The new Saudi leadership under King Salman planned the attack on Yemen even as talks on power-sharing between the various political factions in that country reached a crucial stage. The Saudi leadership was privy to the talks and knew that a political settlement was on the anvil. The war against Yemen, according to diplomatic sources, was part of an Israeli-Saudi game plan to scupper the U.S.-Iran nuclear deal. By trying to paint the Houthis as Iranian surrogates, the Saudi leadership hopes to score important propaganda points in Washington. They also wanted to draw Iran into the military conflict at a time when it is engaged in delicate negotiations as it prepares for the signing of the formal nuclear deal in June. Although the Barack Obama administration seems to have seen through the game plan, it is happy to sell more weapons to Saudi Arabia to bomb the hapless people of Yemen and has given the Saudi monarchy a long rope in that country. “The Saudi air force could not carry out day-in-day-out bombing missions in Yemen without help from U.S. trainers and maintenance experts and the flow of spare parts and ammunition,” Bruce Reidel, a Senior Fellow of the Brookings Institute and former top functionary of the Central Intelligence Agency, told The New York Times . Saudi Arabia has spent $500 billion in the last 20 years on defence purchases; most of the money has gone to the U.S. At a recent Camp David meeting attended by Gulf leaders, the Obama administration signalled that it was for a speedy political solution of the situation in Yemen. President Obama also offered security guarantees to the GCC countries. The Gulf monarchies know fully well that they are totally dependent on the U.S. for their security. All of them host big American military bases on their territory. Anyway, as a commentator noted, it is not a so-called “nuclear Iran” that the monarchs are afraid of, but the emergence of a prosperous and vibrant Iran that would play its rightful role in the region.
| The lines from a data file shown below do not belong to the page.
Component environment
  values: lambda = 1, dlambdadt = 0 per ms
Component membrane
  values: V = -84.1638 mV, R = 8314.5 gas constant units, T = 310 kelvin, F = 96845 faradays constant units, Cm = 0.01 uF per mm2, stim_start = 100 ms, stim_end = 9000 ms, stim_period = 750 ms, stim_duration = 1 ms, stim_amplitude = -100 uA per mm2
  d(V)/dtime = (i_Na + i_Ca_L_Ca + i_Ca_L_K + i_K + i_NaCa + i_K1 + i_Kp + i_p_Ca + i_Na_b + i_Ca_b + i_NaK + i_ns_Ca + I_stim) / Cm
  I_stim = {stim_amplitude if time >= stim_start and time <= stim_end and time - stim_start - floor((time - stim_start) / stim_period) * stim_period <= stim_duration; otherwise 0}
Component fast_sodium_current
  values: g_Na = 0.128 mS per mm2
  i_Na = g_Na * m^3 * h * j * (V - E_Na)
  E_Na = R * T / F * ln(Nao / Nai)
Component fast_sodium_current_m_gate
  values: m = 0.0328302
  alpha_m = 0.32 * (V + 47.13) / (1 - exp((-0.1) * (V + 47.13)))
  beta_m = 0.08 * exp((-V) / 11)
  d(m)/dtime = alpha_m * (1 - m) - beta_m * m
Component fast_sodium_current_h_gate
  values: h = 0.988354
  alpha_h = {0.135 * exp((80 + V) / (-6.8)) if V < -40; otherwise 0}
  beta_h = {3.56 * exp(0.079 * V) + 310000 * exp(0.35 * V) if V < -40; otherwise 1 / (0.13 * (1 + exp((V + 10.66) / (-11.1))))}
  d(h)/dtime = alpha_h * (1 - h) - beta_h * h
Component fast_sodium_current_j_gate
  values: j = 0.99254
  alpha_j = {((-127140) * exp(0.2444 * V) - 3.474e-05 * exp((-0.04391) * V)) * (V + 37.78) / (1 + exp(0.311 * (V + 79.23))) if V < -40; otherwise 0}
  beta_j = {0.1212 * exp((-0.01052) * V) / (1 + exp((-0.1378) * (V + 40.14))) if V < -40; otherwise 0.3 * exp((-2.535e-07) * V) / (1 + exp((-0.1) * (V + 32)))}
  d(j)/dtime = alpha_j * (1 - j) - beta_j * j
Component L_type_Ca_channel
  values: P_Ca = 3.375e-05 mm per ms, P_K = 1e-09 mm per ms, i_Ca_L_Ca_half = -0.00458 uA per mm2, O = 9.84546e-21, O_Ca = 0, a = 2, b = 2, g = 2 per ms, f = 0.3 per ms, g_ = 0 per ms, f_ = 0 per ms, omega = 0.01 per ms, C0 = 0.997208, C1 = 6.38897e-05, C2 = 1.535e-09, C3 = 1.63909e-14, C4 = 6.56337e-20, C_Ca0 = 0.00272826, C_Ca1 = 6.99215e-07, C_Ca2 = 6.71989e-11, C_Ca3 = 2.87031e-15, C_Ca4 = 4.59752e-20
  i_Ca_L_Ca = i_Ca_L_Ca_max * y * (O + O_Ca)
  i_Ca_L_K = p_k * y * (O + O_Ca) * V * F^2 / (R * T) * (Ki * exp(V * F / (R * T)) - Ko) / (exp(V * F / (R * T)) - 1)
  p_k = P_K / (1 + i_Ca_L_Ca_max / i_Ca_L_Ca_half)
  i_Ca_L_Ca_max = P_Ca * 4 * V * F^2 / (R * T) * (0.001 * exp(2 * V * F / (R * T)) - 0.341 * Cao) / (exp(2 * V * F / (R * T)) - 1)
  alpha = 0.4 * exp((V + 12) / 10)
  beta = 0.05 * exp((V + 12) / (-13))
  alpha_a = alpha * a
  beta_b = beta / b
  gamma = 0.1875 * Ca_SS / 1
  d(C0)/dtime = beta * C1 + omega * C_Ca0 - (4 * alpha + gamma) * C0
  d(C1)/dtime = 4 * alpha * C0 + 2 * beta * C2 + omega / b * C_Ca1 - (beta + 3 * alpha + gamma * a) * C1
  d(C2)/dtime = 3 * alpha * C1 + 3 * beta * C3 + omega / b^2 * C_Ca2 - (beta * 2 + 2 * alpha + gamma * a^2) * C2
  d(C3)/dtime = 2 * alpha * C2 + 4 * beta * C4 + omega / b^3 * C_Ca3 - (beta * 3 + alpha + gamma * a^3) * C3
  d(C4)/dtime = alpha * C3 + g * O + omega / b^4 * C_Ca4 - (beta * 4 + f + gamma * a^4) * C4
  d(O)/dtime = f * C4 - g * O
  d(C_Ca0)/dtime = beta_b * C_Ca1 + gamma * C0 - (4 * alpha_a + omega) * C_Ca0
  d(C_Ca1)/dtime = 4 * alpha_a * C_Ca0 + 2 * beta_b * C_Ca2 + gamma * a * C1 - (beta_b + 3 * alpha_a + omega / b) * C_Ca1
  d(C_Ca2)/dtime = 3 * alpha_a * C_Ca1 + 3 * beta_b * C_Ca3 + gamma * a^2 * C2 - (beta_b * 2 + 2 * alpha_a + omega / b^2) * C_Ca2
  d(C_Ca3)/dtime = 2 * alpha_a * C_Ca2 + 4 * beta_b * C_Ca4 + gamma * a^3 * C3 - (beta_b * 3 + alpha_a + omega / b^3) * C_Ca3
  d(C_Ca4)/dtime = alpha_a * C_Ca3 + g_ * O_Ca + gamma * a^4 * C4 - (beta_b * 4 + f_ + omega / b^4) * C_Ca4
  d(O_Ca)/dtime = f_ * C_Ca4 - g_ * O_Ca
Component L_type_Ca_channel_y_gate
  values: y = 0.998983
  d(y)/dtime = (y_infinity - y) / tau_y
  y_infinity = 1 / (1 + exp((V + 55) / 7.5)) + 0.1 / (1 + exp((-V + 21) / 6))
  tau_y = 20 + 600 / (1 + exp((V + 30) / 9.5))
Component time_dependent_potassium_current
  values: g_K_max = 0.001128 mS per mm2, P_NaK = 0.01833
  g_K = g_K_max * sqrt(Ko / 5.4)
  E_K = R * T / F * ln((Ko + P_NaK * Nao) / (Ki + P_NaK * Nai))
  i_K = g_K * Xi * X^2 * (V - E_K)
Component time_dependent_potassium_current_X_gate
  values: X = 0.000928836
  alpha_X = 7.19e-05 * (V + 30) / (1 - exp((-0.148) * (V + 30)))
  beta_X = 0.000131 * (V + 30) / (-1 + exp(0.0687 * (V + 30)))
  d(X)/dtime = alpha_X * (1 - X) - beta_X * X
Component time_dependent_potassium_current_Xi_gate
  Xi = 1 / (1 + exp((V - 56.26) / 32.1))
Component time_independent_potassium_current
  values: g_K1_max = 0.0075 mS per mm2
  g_K1 = g_K1_max * sqrt(Ko / 5.4)
  E_K1 = R * T / F * ln(Ko / Ki)
  i_K1 = g_K1 * K1_infinity * (V - E_K1)
Component time_independent_potassium_current_K1_gate
  alpha_K1 = 1.02 / (1 + exp(0.2385 * (V - E_K1 - 59.215)))
  beta_K1 = 0.49124 * (exp(0.08032 * (V + 5.476 - E_K1)) + exp(0.06175 * (V - (E_K1 + 594.31)))) / (1 + exp((-0.5143) * (V - E_K1 + 4.753)))
  K1_infinity = alpha_K1 / (alpha_K1 + beta_K1)
Component plateau_potassium_current
  values: g_Kp = 8.28e-05 mS per mm2
  E_Kp = E_K1
  Kp = 1 / (1 + exp((7.488 - V) / 5.98))
  i_Kp = g_Kp * Kp * (V - E_Kp)
Component Na_Ca_exchanger
  values: k_NaCa = 50 uA per mm2, K_mNa = 87.5 mM, K_mCa = 1.38 mM, k_sat = 0.1, eta = 0.35
  i_NaCa = k_NaCa * 1 / (K_mNa^3 + Nao^3) * 1 / (K_mCa + Cao) * 1 / (1 + k_sat * exp((eta - 1) * V * F / (R * T))) * (exp(eta * V * F / (R * T)) * Nai^3 * Cao - exp((eta - 1) * V * F / (R * T)) * Nao^3 * Cai)
Component sarcolemmal_calcium_pump
  values: K_mpCa = 0.0005 mM, I_pCa = 0.0115 uA per mm2
  i_p_Ca = I_pCa * Cai / (K_mpCa + Cai)
Component sodium_background_current
  values: g_Nab = 1.41e-05 mS per mm2
  E_NaN = E_Na
  i_Na_b = g_Nab * (V - E_NaN)
Component calcium_background_current
  values: g_Cab = 6.032e-05 mS per mm2
  E_CaN = R * T / (2 * F) * ln(Cao / Cai)
  i_Ca_b = g_Cab * (V - E_CaN)
Component sodium_potassium_pump
  values: I_NaK = 0.013 uA per mm2, K_mNai = 10 mM, K_mKo = 1.5 mM
  f_NaK = 1 / (1 + 0.1245 * exp((-0.1) * V * F / (R * T)) + 0.0365 * sigma * exp((-V) * F / (R * T)))
  sigma = 1 / 7 * (exp(Nao / 67.3) - 1)
  i_NaK = I_NaK * f_NaK * 1 / (1 + (K_mNai / Nai)^1.5) * Ko / (Ko + K_mKo)
Component non_specific_calcium_activated_current
  values: K_m_ns_Ca = 0.0012 mM, P_ns_Ca = 1.75e-09 mm per ms
  EnsCa = R * T / F * ln((Ko + Nao) / (Ki + Nai))
  VnsCa = V - EnsCa
  i_ns_Na = I_ns_Na * 1 / (1 + (K_m_ns_Ca / Cai)^3)
  i_ns_K = I_ns_K * 1 / (1 + (K_m_ns_Ca / Cai)^3)
  i_ns_Ca = i_ns_Na + i_ns_K
  I_ns_Na = P_ns_Ca * 1^2 * VnsCa * F^2 / (R * T) * (0.75 * Nai * exp(VnsCa * F / (R * T)) - 0.75 * Nao) / (exp(VnsCa * F / (R * T)) - 1)
  I_ns_K = P_ns_Ca * 1^2 * VnsCa * F^2 / (R * T) * (0.75 * Ki * exp(VnsCa * F / (R * T)) - 0.75 * Ko) / (exp(VnsCa * F / (R * T)) - 1)
Component calcium_subsystem
  values: Cai = 9.94893e-11 mM, Ca_SS = 0.000136058 mM, Am = 546.69 per mm, V_myo = 0.92, P_O1 = 0.00119168, P_O2 = 6.30613e-09, P_C1 = 0.762527, P_C2 = 0.236283, v1 = 1.8 per ms, v2 = 5.8e-05 per ms, v3 = 0.0018 mM per ms, nCa = 4, mCa = 3, k_a_plus = 1.215e+10 per mM4 per ms, k_a_minus = 0.1425 per ms, k_b_plus = 4.05e+07 per mM3 per ms, k_b_minus = 1.93 per ms, k_c_plus = 0.018 per ms, k_c_minus = 0.0008 per ms, k_htrpn_plus = 20 per mM per ms, k_htrpn_minus = 6.6e-05 per ms, k_ltrpn_plus = 40 per mM per ms, k_ltrpn_minus = 0.04 per ms, tau_tr = 34.48 ms, Ca_JSR = 1.17504 mM, Ca_NSR = 1.24389 mM, K_mup = 0.0005 mM, K_mCMDN = 0.00238 mM, K_mCSQN = 0.8 mM, tau_xfer = 3.125 ms, HTRPN_tot = 0.14 mM, LTRPN_tot = 0.07 mM, HTRPNCa = 0.13598 mM, LTRPNCa = 0.00635 mM, CSQN_tot = 15 mM, CMDN_tot = 0.05 mM
  V_SS = 5.828e-05 * V_myo
  V_NSR = 0.081 * V_myo
  V_JSR = 0.00464 * V_myo
  J_rel = v1 * RyR_open * (Ca_JSR - Ca_SS)
  RyR_open = P_O1 + P_O2
  d(P_C1)/dtime = (-k_a_plus) * Ca_SS^nCa * P_C1 + k_a_minus * P_O1
  d(P_O1)/dtime = k_a_plus * Ca_SS^nCa * P_C1 - (k_a_minus * P_O1 + k_b_plus * Ca_SS^mCa * P_O1 + k_c_plus * P_O1) + k_b_minus * P_O2 + k_c_minus * P_C2
  d(P_O2)/dtime = k_b_plus * Ca_SS^mCa * P_O1 - k_b_minus * P_O2
  d(P_C2)/dtime = k_c_plus * P_O1 - k_c_minus * P_C2
  J_leak = v2 * (Ca_NSR - Cai)
  J_up = v3 * Cai^2 / (K_mup^2 + Cai^2)
  J_tr = (Ca_NSR - Ca_JSR) / tau_tr
  J_xfer = (Ca_SS - Cai) / tau_xfer
  J_htrpn = k_htrpn_plus * Cai * (HTRPN_tot - HTRPNCa) - k_htrpn_minus * HTRPNCa
  J_ltrpn = k_ltrpn_plus * Cai * (LTRPN_tot - LTRPNCa) - k_ltrpn_minus * LTRPNCa
  J_trpn = J_htrpn + J_ltrpn
  d(HTRPNCa)/dtime = J_htrpn
  d(LTRPNCa)/dtime = J_ltrpn
  Bi = 1 / (1 + CMDN_tot * K_mCMDN / (K_mCMDN + Cai)^2)
  B_SS = 1 / (1 + CMDN_tot * K_mCMDN / (K_mCMDN + Ca_SS)^2)
  B_JSR = 1 / (1 + CSQN_tot * K_mCSQN / (K_mCSQN + Ca_JSR)^2)
  d(Cai)/dtime = Bi * (J_leak + J_xfer - (J_up + J_trpn + (i_Ca_b - 2 * i_NaCa + i_p_Ca) * Am / (2 * V_myo * F)))
  d(Ca_SS)/dtime = B_SS * (J_rel * V_JSR / V_SS - J_xfer * V_myo / V_SS - i_Ca_L_Ca * Am / (2 * V_SS * F))
  d(Ca_JSR)/dtime = B_JSR * (J_tr - J_rel)
  d(Ca_NSR)/dtime = (J_up - J_leak) * V_myo / V_NSR - J_tr * V_JSR / V_NSR
Component ionic_concentrations
  values: Nai = 10.2042 mM, Nao = 140 mM, Ki = 143.727 mM, Ko = 5.4 mM, Cao = 1.8 mM
  d(Nai)/dtime = (-(i_Na + i_Na_b + i_ns_Na + i_NaCa * 3 + i_NaK * 3)) * Am / (V_myo * F)
  d(Ki)/dtime = (-(i_Ca_L_K + i_K + i_K1 + i_Kp + i_ns_K + (-i_NaK) * 2)) * Am / (V_myo * F)
  d(Ko)/dtime = (i_Ca_L_K + i_K + i_K1 + i_Kp + i_ns_K + (-i_NaK) * 2) * Am / (V_myo * F)
Component Myofilaments
  values: Tref = 56.2 N per mm2, beta0 = 4.9, a = 0.35, Q1 = 0, Q2 = 0, Q3 = 0, A1 = -29, A2 = 138, A3 = 129, alpha1 = 0.03, alpha2 = 0.13, alpha3 = 0.625, Ca50ref = 0.00105 mM, zp = 0.85, beta1 = -4, alpha0 = 0.008 per ms, alphar1 = 0.002 per ms, alphar2 = 0.00175 per ms, nRel = 3, Kz = 0.15, nHill = 3, kon = 100 per mM per ms, koff = 0.2 per ms, gamma_trpn = 2, TRPN_tot = 0.07 mM, z = 0, Cab = 0 mM
  d(Cab)/dtime = kon * Cai * (TRPN_tot - Cab) - koff * (1 - Tension / (gamma_trpn * Tref)) * Cab
  K_2 = 1 * alphar2 * zp^nRel / (zp^nRel + Kz^nRel) * (1 - nRel * Kz^nRel / (zp^nRel + Kz^nRel))
  K_1 = 1 * alphar2 * zp^(nRel - 1) * nRel * Kz^nRel / (zp^nRel + Kz^nRel)^2
  z_max = alpha0 * 1 / (CaTRPN50 / TRPN_tot)^nHill - K_2 * 1 / (alphar1 + K_1 * 1 + alpha0 / (CaTRPN50 / TRPN_tot)^nHill)
  Ca50 = Ca50ref * (1 + beta1 * (lambda - 1))
  CaTRPN50 = Ca50 * TRPN_tot / (Ca50 + koff / kon * (1 - (1 + beta0 * (lambda - 1)) * 0.5 / gamma_trpn))
  d(z)/dtime = alpha0 * (Cab / CaTRPN50)^nHill * (1 - z) + (-z) * alphar1 + (-alphar2) * z^nRel / (z^nRel + Kz^nRel)
  T0max = Tref * (1 + beta0 * (lambda - 1))
  T0 = T0max * z / z_max
  Tension = {T0 * (a * Q + 1) / (1 - Q) if Q < 0; otherwise T0 * (1 - (a + 2) * Q) / (1 + Q)}
  d(Q1)/dtime = A1 * dlambdadt - 1 * alpha1 * Q1
  d(Q2)/dtime = A2 * dlambdadt - 1 * alpha2 * Q2
  d(Q3)/dtime = A3 * dlambdadt - 1 * alpha3 * Q3
  Q = Q1 + Q2 + Q3
KCS16, 3-ketoacyl-CoA synthase 16 (Arabidopsis thaliana)
========================================================

Lipid-related gene in the LIPID MAPS Proteome Database (LMP009697). Gene ID 829574. UniProt Q9SYZ0.

Synonyms: 3-ketoacyl-CoA synthase 16; F10M10.20; F10M10_20; KCS16
Summary: Encodes KCS16, a member of the 3-ketoacyl-CoA synthase family involved in the biosynthesis of VLCFA (very long chain fatty acids).
Pathway: Lipid metabolism; fatty acid biosynthesis.
Similarity: Belongs to the chalcone/stilbene synthases family.
GO function: transferase activity, transferring acyl groups other than amino-acyl groups (IEA)
GO process: fatty acid biosynthetic process (IEA)
GO component: membrane (IEA)
Domains: 3-Oxoacyl-[acyl-carrier-protein (ACP)] synthase III C-terminal; FAE1/Type III polyketide synthase-like protein; Thiolase-like; Thiolase-like, subgroup; Very-long-chain 3-ketoacyl-CoA synthase
# Alteplase Action Pathway... (PW124044)

Organism: Homo sapiens
Category: Drug Action

## Summary
Alteplase is fibrinolytic drug that functions as a recombinant tissue plasminogen activator. It is administered intravenously and used to treat conditions caused by arterial blood clots such as acute ischemic stroke, acute myocardial infarction, acute massive pulmonary embolism and blocked central venous access devices. It targets plasminogen in blood vessels where these clots occur. The clotting process consists of two pathways, intrinsic and extrinsic, which converge to create stable fibrin which traps platelets and forms a hemostatic plug. The intrinsic pathway is activated by trauma inside the vasculature system, when there is exposed endothelial collagen. Endothelial collagen only becomes exposed when there is damage. The pathway starts with plasma kallikrein activating factor XII. The activated factor XIIa activates factor XI. Factor IX is then activated by factor XIa. Thrombin activates factor VIII and a Calicum-phospholipid-XIIa-VIIIa complex forms. This complex then activates factor X, the merging point of the two pathways. The extrinsic pathway is activated when external trauma causes blood to escape the vasculature system. Activation occurs through tissue factor released by endothelial cells after external damage. The tissue factor is a cellular receptor for factor VII. In the presence of calcium, the active site transitions and a TF-VIIa complex is formed. This complex aids in activation of factors IX and X. Factor V is activated by thrombin in the presence of calcium, then the activated factor Xa, in the presence of phospholipid, calcium and factor Va can convert prothrombin to thrombin. The extrinsic pathway occurs first, producing a small amount of thrombin, which then acts as a positive feedback on several components to increase the thrombin production. Thrombin converts fibrinogen to a loose, unstable fibrin and also activates factor XIII. Factors XIIIa strengthens the fibrin-fibrin and forms a stable, mesh fibrin which is essential for clot formation. The blood clot can be broken down by the enzyme plasmin. Plasmin is formed from plasminogen by tissue plasminogen activator. Alteplase acts as a tissue plasminogen activator. It binds to clots with fibrin where it causes hydrolysis of the arginine-valine bond in plasminogen, aiding its conversion to plasmin. The plasmin degrades the stable fibrin and causes lysis of the clot. The activity of alteplase depends on the presence of fibrin. Only small amounts of plasmin is formed from plasminogen when there is no fibrin. Alteplase in the presence of fibrin obtains a higher affinity for plasminogen, thus leading to its increased activity. Alteplase undergoes hepatic metabolism and is excreted in urine. Adverse effects such as bleeding, nausea, vomiting, anaphylaxis, fever and angioedema can occur from the use of alteplase.

## Proteins
Plasma kallikrein (KLKB1, P03952); Coagulation factor XII (F12, P00748); Collagen alpha-1(I) chain (COL1A1, P02452); Coagulation factor VII (F7, P08709); Tissue factor (F3, P13726); Coagulation factor XIII A chain (F13A1, P00488); Coagulation factor XIII B chain (F13B, P05160); Coagulation factor XI (F11, P03951); Coagulation factor IX (F9, P00740); Prothrombin (F2, P00734); Coagulation factor VIII (F8, P00451); Coagulation factor V (F5, P12259); Coagulation factor X (F10, P00742); Fibrinogen alpha chain (FGA, P02671); Fibrinogen beta chain (FGB, P02675); Fibrinogen gamma chain (FGG, P02679); Tissue-type plasminogen activator (PLAT, P00750); Plasminogen (PLG, P00747)

## Compounds and other labels in the diagram
Calcium; Cortexolone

The Houthis too are playing a waiting game. They also have sophisticated weaponry which the Americans provided in the last decade when the government in Sana’a was aligned to Washington. The U.S. supplied more than $500 million worth of arms to the Yemeni government from 2006 onward. Much of this weaponry is now in the hands of the Houthis and their allies after they captured Sana’a in January. But they have desisted so far from using their missiles and rockets against Saudi targets across the long common border. Their support on the ground seems to be only growing as the Saudis keep bombing them and trying to starve them into submission. The man the Saudis want to reinstall as President, Abd-Rabbu Mansour Hadi, remains safely ensconced in Riyadh while his countrymen are being subjected to terror from the air.